Relations of Homo sapiens HELZ in curated interaction databases, through Pathway Commons

HELZ interacts with ABTB2 (BioGRID) [PMID 33961781]; AGBL4 (BioGRID) [PMID 33961781]; AGO1 (BioGRID) [PMID 29395067]; AGO2 (BioGRID) [PMID 29395067]; AGO3 (BioGRID) [PMID 29395067]; AHCY (IntAct) [PMID 28877994]; AKAP1 (BioGRID) [PMID 33961781, 34079125]; ALG13 (BioGRID) [PMID 29395067]; ANGPTL7 (BioGRID) [PMID 33961781]; ANKRD17 (BioGRID) [PMID 29395067]; APOBEC3D (BioGRID) [PMID 33961781]; ARHGAP18 (BioGRID) [PMID 35271311]; ARID3A (IntAct/BioGRID) [PMID 27173435]; ARID3B (IntAct/BioGRID) [PMID 27173435]; ATXN2 (BioGRID) [PMID 29395067]; B4GALT2 (BioGRID) [PMID 33961781]; BCAT1 (IntAct/BioGRID) [PMID 26186194, 28514442, 33961781]; BMI1 (BioGRID) [PMID 24457600]; C15orf39 (IntAct/BioGRID) [PMID 27173435]; C9orf163 (BioGRID) [PMID 33961781]; CCNF (BioGRID) [PMID 36114006]; CCNJL (BioGRID) [PMID 26186194]; CCT8L2 (BioGRID) [PMID 33961781]; CDIN1 (BioGRID) [PMID 33961781]; CELA1 (IntAct/BioGRID) [PMID 28514442, 33961781].
HELZ interacts with CELA3A (IntAct/BioGRID) [PMID 28514442, 33961781]; CELF1 (BioGRID) [PMID 29395067]; CEP85 (BioGRID) [PMID 29395067]; CFTR (IntAct) [PMID 36012204]; CHIA (BioGRID) [PMID 26186194, 33961781]; CIAO2A (BioGRID) [PMID 33961781]; CLASRP (IntAct/BioGRID) [PMID 28514442, 33961781]; CLTC (IntAct/BioGRID) [PMID 26496610]; CNOT1 (BioGRID) [PMID 29395067]; CNOT10 (BioGRID) [PMID 29395067]; CNOT11 (BioGRID) [PMID 29395067]; CNOT2 (BioGRID) [PMID 29395067]; CNOT3 (BioGRID) [PMID 29395067]; CNOT6L (BioGRID) [PMID 29395067]; CNOT7 (BioGRID) [PMID 29395067]; CNOT8 (BioGRID) [PMID 29395067]; CNOT9 (BioGRID) [PMID 29395067]; CPEB1 (IntAct/BioGRID) [PMID 35140242]; CPEB4 (BioGRID) [PMID 29395067]; CREBBP (IntAct/BioGRID) [PMID 27173435]; CRYBB3 (BioGRID) [PMID 33961781]; CRYBG2 (BioGRID) [PMID 33961781]; CTBP1 (IntAct/BioGRID) [PMID 27173435]; CTBP2 (IntAct/BioGRID) [PMID 27173435]; CTDP1 (IntAct/BioGRID) [PMID 31240132].
HELZ interacts with CTTN (IntAct) [PMID 28877994]; D2HGDH (BioGRID) [PMID 33961781]; DAZL (BioGRID) [PMID 29395067]; DCAF4 (BioGRID) [PMID 37689310]; DCP1A (BioGRID) [PMID 29395067]; DCP1B (BioGRID) [PMID 29395067]; DCP2 (BioGRID) [PMID 29395067]; DDX6 (BioGRID) [PMID 29395067]; DHFR (BioGRID) [PMID 33961781]; DUSP16 (BioGRID) [PMID 33961781]; DUSP18 (IntAct/BioGRID) [PMID 27880917]; EBF3 (IntAct/BioGRID) [PMID 27173435]; ECSIT (IntAct/BioGRID) [PMID 27173435]; EDC3 (BioGRID) [PMID 29395067]; EDC4 (BioGRID) [PMID 29395067]; EEF1AKMT3 (BioGRID) [PMID 33961781]; EGLN3 (BioGRID) [PMID 26972000]; EIF4ENIF1 (IntAct/BioGRID) [PMID 27173435, 29395067]; ELAVL1 (BioGRID) [PMID 19322201]; ERF (IntAct/BioGRID) [PMID 27173435]; ERGIC1 (BioGRID) [PMID 34079125]; ESR1 (IntAct/BioGRID) [PMID 31527615]; ESRP1 (IntAct/BioGRID) [PMID 28514442, 33961781]; EYA2 (IntAct/BioGRID) [PMID 27880917]; EYA4 (BioGRID) [PMID 27432908].
HELZ interacts with F12 (BioGRID) [PMID 33961781]; FAM120C (BioGRID) [PMID 29395067]; FAM98A (BioGRID) [PMID 29395067]; FBRS (IntAct/BioGRID) [PMID 27173435]; FBXL19 (IntAct/BioGRID) [PMID 27173435]; FBXL9P (BioGRID) [PMID 33961781]; FBXW11 (BioGRID) [PMID 25515538]; FHIP1A (IntAct) [PMID 34882091]; FUBP3 (BioGRID) [PMID 29395067]; FXR1 (BioGRID) [PMID 29395067]; FXR2 (BioGRID) [PMID 29395067]; G3BP1 (BioGRID) [PMID 26777405, 29395067]; GAN (BioGRID) [PMID 26460568]; GARRE1 (BioGRID) [PMID 29395067]; GNB2 (BioGRID) [PMID 37689310]; GRB2 (IntAct/BioGRID) [PMID 20936779, 21988832]; GUSBP5 (BioGRID) [PMID 33961781]; HAPSTR1 (BioGRID) [PMID 33660365]; HCFC2 (IntAct/BioGRID) [PMID 28514442, 33961781]; HNRNPLL (BioGRID) [PMID 33961781]; HSCB (IntAct) [PMID 24606901]; HSD3B7 (BioGRID) [PMID 34079125]; HSF1 (BioGRID) [PMID 36339263]; HSPB8 (BioGRID) [PMID 33961781]; IFI16 (IntAct/BioGRID) [PMID 25665578].
HELZ interacts with IFT70B (BioGRID) [PMID 33961781]; IGF2BP1 (BioGRID) [PMID 29395067]; IGF2BP2 (BioGRID) [PMID 29395067]; KCNK3 (IntAct) [PMID 36012204]; KIAA1671 (IntAct/BioGRID) [PMID 27173435]; KIF14 (BioGRID) [PMID 31586073]; KIF20A (BioGRID) [PMID 31586073]; KLHL10 (BioGRID) [PMID 33961781]; KLHL20 (IntAct/BioGRID) [PMID 26186194, 28514442, 33961781]; KRT8 (BioGRID) [PMID 34079125]; KRTAP19-7 (BioGRID) [PMID 33961781]; L3HYPDH (BioGRID) [PMID 33961781]; LARP4 (BioGRID) [PMID 29395067]; LARP4B (BioGRID) [PMID 29395067]; LGALS3BP (BioGRID) [PMID 29395067]; LIN28A (BioGRID) [PMID 33961781]; LOXL4 (BioGRID) [PMID 33961781]; LSM14A (BioGRID) [PMID 29395067]; LY6G5B (BioGRID) [PMID 33961781]; LZTS2 (BioGRID) [PMID 29395067]; MAGED1 (BioGRID) [PMID 29395067]; MARF1 (IntAct/BioGRID) [PMID 27173435, 29395067]; MEX3B (BioGRID) [PMID 29395067]; MKRN1 (BioGRID) [PMID 31640799]; MKRN2 (BioGRID) [PMID 29395067].
HELZ interacts with MKRN3 (BioGRID) [PMID 32460013]; MLST8 (BioGRID) [PMID 33961781]; MOV10 (BioGRID) [PMID 29395067]; MTM1 (BioGRID) [PMID 28675297]; MYC (BioGRID) [PMID 21150319]; NAA40 (BioGRID) [PMID 33916271]; NAPA (IntAct) [PMID 28877994]; NAPG (IntAct) [PMID 28877994]; NBEAL2 (IntAct) [PMID 29187380]; NEIL1 (BioGRID) [PMID 33961781]; NISCH (IntAct/BioGRID) [PMID 27173435]; NPAS1 (BioGRID) [PMID 33961781]; NR2C2 (BioGRID) [PMID 30463901]; NSUN5P1 (BioGRID) [PMID 33961781]; NUFIP2 (BioGRID) [PMID 29395067]; NUP155 (BioGRID) [PMID 34079125]; NUP35 (BioGRID) [PMID 32344865]; NUP42 (BioGRID) [PMID 33961781]; NUP50 (IntAct/BioGRID) [PMID 27173435]; NXF1 (BioGRID) [PMID 22658674]; NXF2 (IntAct/BioGRID) [PMID 28514442, 33961781]; NXF2B (IntAct/BioGRID) [PMID 28514442, 33961781]; OTUD4 (BioGRID) [PMID 29395067]; P4HA1 (BioGRID) [PMID 33961781]; PABPC1 (BioGRID) [PMID 29395067].
HELZ interacts with PABPC4 (BioGRID) [PMID 29395067]; PABPC5 (BioGRID) [PMID 33961781]; PAIP1 (BioGRID) [PMID 29395067]; PAIP2 (BioGRID) [PMID 29395067]; PAN2 (IntAct/BioGRID) [PMID 27173435]; PAN3 (IntAct/BioGRID) [PMID 27173435, 29395067]; PATL1 (BioGRID) [PMID 29395067]; PCGF3 (IntAct/BioGRID) [PMID 27173435]; PCGF5 (IntAct/BioGRID) [PMID 27173435]; PHGDH (IntAct) [PMID 28877994]; PHIP (BioGRID) [PMID 31753913]; PIGT (IntAct/BioGRID) [PMID 28514442, 33961781]; PLEKHA4 (BioGRID) [PMID 31091453]; PLEKHA7 (IntAct) [PMID 28877994]; PLEKHG7 (BioGRID) [PMID 33961781]; POLR2C (BioGRID) [PMID 34079125]; POM121 (IntAct/BioGRID) [PMID 27173435]; POM121C (IntAct/BioGRID) [PMID 27173435]; PPP4R1L (BioGRID) [PMID 33961781]; PRKAG3 (BioGRID) [PMID 33961781]; PRKN (BioGRID) [PMID 35509820]; PRRC2A (BioGRID) [PMID 29395067]; PRRC2B (BioGRID) [PMID 29395067]; PRRC2C (BioGRID) [PMID 29395067]; PUM1 (BioGRID) [PMID 29395067].
HELZ interacts with PUM2 (BioGRID) [PMID 29395067]; PURG (BioGRID) [PMID 33961781]; PXN (BioGRID) [PMID 34079125]; R3HDM1 (BioGRID) [PMID 29395067]; R3HDM2 (BioGRID) [PMID 29395067]; RACK1 (IntAct/BioGRID) [PMID 26186194, 28514442, 33961781, 35271311]; RB1 (IntAct/BioGRID) [PMID 27173435]; RBFOX2 (IntAct/BioGRID) [PMID 26186194, 28514442, 33961781]; RBL1 (IntAct/BioGRID) [PMID 27173435]; RBM47 (BioGRID) [PMID 29395067, 33961781]; RBM4B (BioGRID) [PMID 33961781]; RBMS1 (BioGRID) [PMID 29395067]; RBMS2 (BioGRID) [PMID 33961781]; RC3H1 (BioGRID) [PMID 29395067, 30209976]; RC3H2 (BioGRID) [PMID 29395067, 30209976]; RCBTB1 (BioGRID) [PMID 26186194]; RNF113A (BioGRID) [PMID 35819319]; RNF2 (IntAct/BioGRID) [PMID 27173435]; RNF214 (BioGRID) [PMID 29395067]; RNF43 (BioGRID) [PMID 34702444]; RPN1 (IntAct) [PMID 28877994]; RPRD1B (IntAct) [PMID 28877994]; RPS20 (BioGRID) [PMID 34079125]; RPSA (IntAct) [PMID 28877994]; RPTOR (BioGRID) [PMID 25940091].
HELZ interacts with RRBP1 (IntAct) [PMID 28877994]; RSPRY1 (IntAct) [PMID 28877994]; RUFY1 (BioGRID) [PMID 36282215]; SAFB (IntAct) [PMID 28877994]; SAMD4B (BioGRID) [PMID 29395067]; SAV1 (IntAct/BioGRID) [PMID 24255178]; SDC4 (IntAct) [PMID 28877994]; SEC13 (IntAct) [PMID 28877994]; SEC16A (IntAct/BioGRID) [PMID 26496610, 29395067]; SEC23A (IntAct) [PMID 28877994]; SEC23B (IntAct) [PMID 28877994]; SEC24C (IntAct) [PMID 28877994]; SEH1L (IntAct) [PMID 28877994]; SEMA7A (IntAct) [PMID 28877994]; SEPHS1 (IntAct) [PMID 28877994]; SEPTIN2 (IntAct) [PMID 28877994]; SEPTIN7 (IntAct) [PMID 28877994]; SERBP1 (BioGRID) [PMID 34079125]; SERPINH1 (IntAct) [PMID 28877994]; SET (IntAct) [PMID 28877994]; SETD1A (IntAct) [PMID 28877994]; SF1 (IntAct) [PMID 28877994]; SF3B3 (BioGRID) [PMID 33961781]; SFPQ (IntAct) [PMID 28877994]; SGF29 (IntAct) [PMID 28877994].
HELZ interacts with SGTA (IntAct) [PMID 28877994]; SH3GL1 (IntAct) [PMID 28877994]; SH3KBP1 (IntAct) [PMID 28877994]; SH3YL1 (BioGRID) [PMID 12615363]; SHARPIN (BioGRID) [PMID 33961781]; SHKBP1 (IntAct) [PMID 28877994]; SIPA1L3 (IntAct) [PMID 28877994]; SIRT7 (BioGRID) [PMID 22586326]; SLBP (IntAct) [PMID 28877994]; SLC25A48 (BioGRID) [PMID 33961781]; SLFN11 (BioGRID) [PMID 33536335]; SMAP2 (BioGRID) [PMID 29395067]; SMG7 (BioGRID) [PMID 29395067]; SMN1 (IntAct) [PMID 28877994]; SMN2 (IntAct) [PMID 28877994]; SMTN (IntAct) [PMID 28877994]; SMYD3 (BIND/BioGRID) [PMID 15235609]; SNRNP70 (IntAct) [PMID 28877994]; SNW1 (IntAct) [PMID 28877994]; SNX9 (IntAct) [PMID 28877994]; SOHLH1 (BioGRID) [PMID 33961781]; SORBS1 (IntAct) [PMID 28877994]; SORBS2 (IntAct) [PMID 28877994]; SOWAHA (IntAct/BioGRID) [PMID 27173435]; SOX2 (BioGRID) [PMID 34732716].
HELZ interacts with SPINT1 (IntAct) [PMID 28877994]; SPTAN1 (IntAct) [PMID 28877994]; SPTBN1 (IntAct) [PMID 28877994]; SQSTM1 (IntAct) [PMID 28877994]; SRC (IntAct) [PMID 28877994]; SRRM2 (IntAct) [PMID 28877994]; SRRT (IntAct) [PMID 28877994]; SSR1 (IntAct) [PMID 28877994]; STAT5A (BioGRID) [PMID 21988832]; STAU1 (BioGRID) [PMID 36232890]; STOML2 (IntAct) [PMID 28877994]; STON2 (IntAct) [PMID 28877994]; SULT1C4 (BioGRID) [PMID 33961781]; SUMO3 (IntAct) [PMID 17000644]; SWSAP1 (BioGRID) [PMID 33961781]; SYNE3 (BioGRID) [PMID 34079125]; TARDBP (BioGRID) [PMID 20020773]; TDRD3 (BioGRID) [PMID 29395067]; THSD4 (IntAct/BioGRID) [PMID 28514442, 33961781]; TLE2 (BioGRID) [PMID 37689310]; TLE3 (BioGRID) [PMID 37689310]; TNIP2 (BioGRID) [PMID 27609421]; TNRC6A (BioGRID) [PMID 29395067]; TNRC6B (BioGRID) [PMID 29395067]; TNRC6C (BioGRID) [PMID 29395067].
HELZ interacts with TNXB (BioGRID) [PMID 33961781]; TOP3B (BioGRID) [PMID 29395067, 34709727]; TRIM24 (BioGRID) [PMID 35803934]; TRMT61A (BioGRID) [PMID 33961781]; TRMU (BioGRID) [PMID 33961781]; TRNAU1AP (BioGRID) [PMID 33961781]; TUBG1 (BioGRID) [PMID 23443559]; TUT4 (BioGRID) [PMID 29395067]; UBAP2L (BioGRID) [PMID 29395067]; UBXN6 (BioGRID) [PMID 33961781]; UNK (BioGRID) [PMID 29395067]; UPF1 (BioGRID) [PMID 29395067]; USP10 (BioGRID) [PMID 29395067]; USP53 (BioGRID) [PMID 35654790]; VIRMA (BioGRID) [PMID 29507755]; WDR90 (BioGRID) [PMID 33961781]; WRAP53 (BioGRID) [PMID 33961781]; XRN1 (BioGRID) [PMID 29395067]; YTHDF1 (BioGRID) [PMID 29395067]; YTHDF2 (BioGRID) [PMID 29395067]; YTHDF3 (BioGRID) [PMID 29395067]; YWHAG (IntAct/BioGRID) [PMID 36931259]; ZC3H7A (BioGRID) [PMID 29395067, 30995489]; ZC3HAV1 (BioGRID) [PMID 29395067]; ZCCHC2 (BioGRID) [PMID 29395067].
HELZ interacts with ZFP36 (BioGRID) [PMID 29395067]; ZRANB1 (BioGRID) [PMID 33853758]; ZYX (BioGRID) [PMID 34079125].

◇ ◇ ◇ ◇

Everything from the first line of the records above through the line containing "HELZ interacts with ABTB2" should be restated word for word; leave out all other lines.

*Response to the exercise:*
Relations of Homo sapiens HELZ in curated interaction databases, through Pathway Commons

HELZ interacts with ABTB2 (BioGRID) [PMID 33961781]; AGBL4 (BioGRID) [PMID 33961781]; AGO1 (BioGRID) [PMID 29395067]; AGO2 (BioGRID) [PMID 29395067]; AGO3 (BioGRID) [PMID 29395067]; AHCY (IntAct) [PMID 28877994]; AKAP1 (BioGRID) [PMID 33961781, 34079125]; ALG13 (BioGRID) [PMID 29395067]; ANGPTL7 (BioGRID) [PMID 33961781]; ANKRD17 (BioGRID) [PMID 29395067]; APOBEC3D (BioGRID) [PMID 33961781]; ARHGAP18 (BioGRID) [PMID 35271311]; ARID3A (IntAct/BioGRID) [PMID 27173435]; ARID3B (IntAct/BioGRID) [PMID 27173435]; ATXN2 (BioGRID) [PMID 29395067]; B4GALT2 (BioGRID) [PMID 33961781]; BCAT1 (IntAct/BioGRID) [PMID 26186194, 28514442, 33961781]; BMI1 (BioGRID) [PMID 24457600]; C15orf39 (IntAct/BioGRID) [PMID 27173435]; C9orf163 (BioGRID) [PMID 33961781]; CCNF (BioGRID) [PMID 36114006]; CCNJL (BioGRID) [PMID 26186194]; CCT8L2 (BioGRID) [PMID 33961781]; CDIN1 (BioGRID) [PMID 33961781]; CELA1 (IntAct/BioGRID) [PMID 28514442, 33961781].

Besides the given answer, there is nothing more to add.